DEVSQ Function in Excel (4 Easy Examples)

If you want to measure how far apart a set of numbers is from their average, the DEVSQ function gives you the sum of those squared deviations in a single cell.

It’s the building block behind variance and standard deviation in Excel, so understanding it makes both of those easier to read.

DEVSQ returns a single value, but it works seamlessly inside dynamic array formulas like =DEVSQ(FILTER(...)).

In this article, I’ll walk you through the DEVSQ function with four practical examples.

Table of Contents

DEVSQ Function Syntax in Excel

The DEVSQ function takes one or more numeric arguments and returns the sum of their squared deviations from the average.

=DEVSQ(number1, [number2], ...)

number1 – the first number, range, or array of numbers. Required.
number2, … – additional numbers, ranges, or arrays. Optional. You can pass up to 255 arguments in total.

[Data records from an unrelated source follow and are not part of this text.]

inosine-5'-phosphate biosynthesis I in an organism or community that the file does not name
Subsystem of BF (cumbof/muODE), a genome-scale metabolic model of an organism or community that the file does not name. It holds 5 reactions and 3 genes.

1. N6-(1,2-dicarboxyethyl)AMP AMP-lyase (fumarate-forming), EC 4.3.2.2
   Adenylosuccinate <-> AMP + Fumarate  (cytosol)
   Genes: CR626927_1_3726

2. 1-(5'-Phosphoribosyl)-5-amino-4-(N-succinocarboxamide)-imidazole AMP-lyase, EC 4.3.2.2
   SAICAR <-> H+ + Fumarate + AICAR  (cytosol)
   Genes: CR626927_1_3726

3. 10-Formyltetrahydrofolate:5'-phosphoribosyl-5-amino-4-imidazolecarboxamide formyltransferase, EC 2.1.2.3
   10-Formyltetrahydrofolate + AICAR <-> Tetrahydrofolate + FAICAR  (cytosol)
   Genes: CR626927_1_3846

4. IMP 1,2-hydrolase (decyclizing), EC 3.5.4.10
   H2O + IMP <-> FAICAR  (cytosol)
   Genes: CR626927_1_3846

5. 1-(5-Phosphoribosyl)-5-amino-4-carboxyimidazole:L-aspartate ligase (ADP-forming), EC 6.3.2.6
   ATP + L-Aspartate + 5'-Phosphoribosyl-4-carboxy-5-aminoimidazole -> H+ + ADP + Phosphate + SAICAR  (cytosol)
   Genes: CR626927_1_800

When to Use DEVSQ Function

DEVSQ shows up any time you need a raw measure of how much a set of numbers varies. A few common cases:

Comparing how spread out two datasets are around their respective averages.
Computing sample variance directly: =DEVSQ(data)/(COUNT(data)-1) equals VAR.S(data).
Calculating the residual sum of squares in basic regression and least-squares fits.
Checking the total variability of a series without manually averaging and subtracting each value.

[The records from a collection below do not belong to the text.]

SRR9274688.asm1 (Gibbons-Lab/2021_microbiome_course_data): genome-scale metabolic model of an organism or community that the file does not name
File SRR9274688.asm1.xml.gz in the GitHub repository Gibbons-Lab/2021_microbiome_course_data.
Description: This model was built with CarveMe version 1.5.1

The model has 2454 reactions, 1471 metabolites and 748 genes. Metabolites by compartment: cytosol 995, periplasm 242, extracellular space 234.
The model file names no subsystems; reactions are grouped by the subsystem or pathway that their identifiers have in BiGG, VMH, KEGG or MetaCyc.

Subsystems (reactions, genes):
- Exchange and demand reactions: 229, 0
- Transport, Inner Membrane: 196, 81
- Transport: 150, 94
- Alternate Carbon Metabolism: 122, 114
- Nucleotide Salvage Pathway: 120, 59
- Cofactor and Prosthetic Group Biosynthesis: 116, 103
- Glycerophospholipid metabolism: 103, 19
- PHAs Metabolism: 95, 3
- Transport, Outer Membrane Porin: 66, 5
- Amino Acid Metabolism: 51, 22
- Inorganic Ion Transport and Metabolism: 50, 57
- Nucleotide Metabolism: 47, 19
- Fatty Acid Metabolism: 46, 12
- Cell Envelope Biosynthesis: 44, 34
- Reactions with no subsystem: 43, 33
- Transport, extracellular: 38, 31
- Murein Recycling: 36, 18
- Membrane Lipid Metabolism: 36, 15
- Glycolysis / Gluconeogenesis: 30, 47
- Arginine and proline metabolism: 29, 19
- Purine and Pyrimidine Biosynthesis: 28, 30
- Methionine Metabolism: 27, 21
- Oxidative Phosphorylation: 25, 33
- Transport, Outer Membrane: 24, 9
- Valine, leucine, and isoleucine metabolism: 21, 22
- Cofactor and Prosthetic Group Metabolism: 21, 25
- Tyrosine, Tryptophan, and Phenylalanine Metabolism: 21, 28
- Pyrimidine metabolism: 21, 8
- Folate Metabolism: 19, 20
- Histidine metabolism: 18, 18
- Cysteine Metabolism: 17, 26
- Pyruvate metabolism: 17, 21
- Amino acids and related molecules: 17, 13
- Butanoate metabolism: 16, 17
- Murein Biosynthesis: 16, 10
- Citric Acid Cycle: 16, 21
- Transport, solvent extrusion: 16, 6
- Glycine and Serine Metabolism: 15, 19
- Threonine and Lysine Metabolism: 15, 20
- Pentose phosphate pathway: 15, 17
- Nitrogen metabolism: 12, 11
- Lipid Metabolism: 11, 8
- Purine metabolism: 11, 7
- Xenobiotic tolerance: 11, 3
- Lysine metabolism: 10, 5
- ATP-driven transport: 10, 8
- Alanine and Aspartate Metabolism: 9, 14
- Carbohydrates and related molecules: 9, 7
- Glutamate metabolism: 9, 15
- Fructose and mannose metabolism: 8, 11
- Energy Production and Conversion: 8, 7
- Nucleotides: 8, 7
- Polyprenyl Metabolism: 8, 4
- Metabolite Repair: 8, 2
- Carbohydrate Metabolism: 7, 4
- Lysine biosynthesis: 7, 5
- Lipids: 7, 8
- Valine, leucine and isoleucine degradation: 7, 6
- Redox Metabolism: 7, 8
- Glycine, serine and threonine metabolism: 7, 9
- Fatty acid activation: 7, 5
- Mannan Metabolism: 7, 2
- Central Metabolism: 6, 8
- Secondary transporters: 6, 6
- Selenoamino acid metabolism: 6, 6
- Folate biosynthesis: 6, 4
- Iron uptake and metabolism: 6, 3
- Transport, ABC system: 5, 4
- Fatty Acid Degradation: 5, 6
- Propanoate metabolism: 5, 4
- Methylglyoxal Metabolism: 5, 8
- Glyoxylate Metabolism: 5, 4
- Xylan Metabolism: 5, 4
- Vitamins and Cofactor Biosynthesis: 5, 3
- Anaplerotic Reactions: 5, 5
- NAD Metabolism: 5, 3
- Nucleotides and nucleic acids: 4, 3
- TCA cycle: 4, 10
- Alginate biosynthesis: 4, 2
- Aromatic Compound degradation: 4, 2
- Starch and sucrose metabolism: 4, 7
- Transport of unknown mechanism: 4, 1
- Heavy Metal Tolerance: 4, 3
- Alternate Carbon and Nitrogen source, Amines and Polyamines Metabolism: 4, 1
- Galactose metabolism: 4, 4
- Membrane bioenergetics: 4, 4
- Fatty acid synthesis: 4, 8
- Amino acid metabolism: Valine, Leucine and Isoleucine biosynthesis: 3, 3
- Riboflavin metabolism: 3, 4
- Thiamine metabolism: 3, 3
- Stickland Reaction: 3, 3
- Nicotinate and nicotinamide metabolism: 3, 3
- Glyoxylate and dicarboxylate metabolism: 3, 5
- One carbon pool by folate: 3, 4
- Pyrimidine catabolism: 3, 3
- Terpenoid backbone biosynthesis: 3, 3
- Channel-type facilitator: 3, 6
- Inositol phosphate metabolism: 3, 3
- Pantothenate and CoA biosynthesis: 2, 2
- Ubiquinone and other terpenoid-quinone biosynthesis: 2, 2
- Coenzymes and prosthetic groups: 2, 2
- Purine metabolism (De novo): 2, 2
- Phenylalanine, tyrosine and tryptophan biosynthesis: 2, 3
- beta-Alanine metabolism: 2, 2
- Sulfur metabolism: 2, 2
- Photosynthesis: 2, 2
- Oxidoreduction of electron transfer metabolites: 2, 4
- Glucan Metabolism: 2, 2
- Glutathione metabolism: 2, 2
- Nitrite metabolism: 2, 2
- Cell Wall/Membrane/Envelope Metabolism: 2, 2
- Biomass and maintenance functions: 2, 2
- Phosphonate and phosphate metabolism: 2, 0
- Gluconeogenesis: 2, 1
- Inorganic polyphosphates metabolism: 2, 1
- Aminosugar metabolism: 2, 5
- Alternate Carbon: 1, 1
- Pentose and glucuronate interconversions: 1, 1
- Alternate Carbon, Butanediol Metabolism: 1, 2
- Amino acid metabolism: Cysteine and Methionine metabolism: 1, 1
- IMP Biosynthesis: 1, 2
- Glycerolipid metabolism: 1, 1
- 1 2 Propanediol Catabolism: 1, 1
- Alanine, aspartate and glutamate metabolism: 1, 1
- Cell Envelope Biosynthesis, Cellulose Metabolism: 1, 1
- Alternate Carbon and Nitrogen source, Nucleotide Metabolism: 1, 0
- Other Amino Acid Metabolism: 1, 1
- Other function: 1, 1
- Alternate Carbon and Nitrogen source, D Amino acids Metabolism: 1, 0
- Pyrimidine Biosynthesis: 1, 1
- Alternate Carbon, Ascorbate and Aldarate Metabolism: 1, 0
- Methionine Salvage: 1, 0
- Energy Metabolism: 1, 2
- Methane metabolism: 1, 2
- Phosphate and sulfur: 1, 0
- Cholesterol metabolism: 1, 3
- Photorespiration/Glyoxylate Degredation: 1, 1
- Calvin cycle/Pentose phosphate pathway: 1, 1
- Hydrogen production: 1, 2
- Teichoic acid biosynthesis: 1, 1
- Sulfite metabolism: 1, 0
- Citrate cycle (TCA cycle): 1, 1
- Fatty acid elongation: 1, 5
- L-alpha-aminoadipic acid (L-AAA) biosynthesis: 1, 0
- Laminarine Metabolism: 1, 2
- Cofactor and Prosthetic Group Biosynthesis, Terpenoid backbone biosynthesis: 1, 1
- Cofactor biosynthesis: Folate biosynthesis: 1, 2
- Other: 1, 0
- NO3 transport: 1, 1
- aminophosphonate metabolism: 1, 1
- Aromatic Compounds Degradation, Phenylacetyl CoA Catabolom: 1, 0
- CoA Biosynthesis: 1, 1
- Amino acid metabolism: Proline and Arginine metabolism: 1, 0
- Translation: 1, 2
- Vitamin B6 metabolism: 1, 1
- Pyridoxine Metabolism: 1, 1
- Raffinose Metabolism: 1, 1
- ROS Detoxification: 1, 1
- Glycogen and sucrose metabolism: 1, 1
- FUM transport: 1, 1
- Thiamin Biosynthesis: 1, 1
- Tryptophan metabolism: 1, 4

Biomass reaction Biomass reaction: 0.000223 10-Formyltetrahydrofolate + 0.513689 L-Alanine + 0.000223 S-Adenosyl-L-methionine + 0.295792 L-Arginine + 0.241055 L-Asparagine + 0.241055 L-Aspartate + 54.1248 ATP + 0.005205 Calcium + 0.005205 Chloride + 0.000576 Coenzyme A + 0.0001 Co2+ + 0.133508 CTP + 0.000709 Copper + 0.09158 L-Cysteine + 0.026166 DATP + 0.027017 DCTP + 0.027017 DGTP + 0.026166 DTTP + 0.000223 Flavin adenine dinucleotide oxidized + 0.006715 Fe2+ + 0.007808 Iron (Fe3+) + 0.26316 L-Glutamine + 0.26316 L-Glutamate + 0.612638 Glycine + 0.215096 GTP + 48.6015 H2O + 0.094738 L-Histidine + 0.290529 L-Isoleucine + 0.195193 Potassium + 0.450531 L-Leucine + 0.343161 L-Lysine + 0.153686 L-Methionine + 0.008675 Magnesium + 0.000223 5,10-Methylenetetrahydrofolate + 0.000691 Manganese + 0.0001 Menaquinol 8 + 0.001831 Nicotinamide adenine dinucleotide + 0.000447 Nicotinamide adenine dinucleotide phosphate + 0.185265 L-Phenylalanine + 0.221055 L-Proline + 0.000223 Pyridoxal 5'-phosphate + 0.000223 Riboflavin C17H20N4O6 + 0.215792 L-Serine + 0.004338 Sulfate + 0.000223 5,6,7,8-Tetrahydrofolate + 0.000223 Thiamine diphosphate + 0.253687 L-Threonine + 0.056843 L-Tryptophan + 0.137896 L-Tyrosine + 0.1 Undecaprenyl-diphospho-N-acetylmuramoyl-(N-acetylglucosamine)-L-ala-D-glu-meso-2,6-diaminopimeloyl-D-ala-D-ala + 0.144104 UTP + 0.423162 L-Valine + 0.000341 Zinc => 53.95 ADP + 53.95 H+ + 53.9457 Phosphate + 0.773903 Diphosphate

Example 1: Sum of Squared Deviations for Test Scores

Let’s start with the most common use of DEVSQ: feeding it a range of numbers and reading the result.

Below is a dataset of eight students in column A and their math test scores in column B. Column D is where the DEVSQ result will go.

Devsq Function Dataset Example 1 showing student names and test scores in Excel columns A and B, with header in column D

I want to compute the sum of squared deviations from the average score, in a single cell.

Here is the formula:

=DEVSQ(B2:B9)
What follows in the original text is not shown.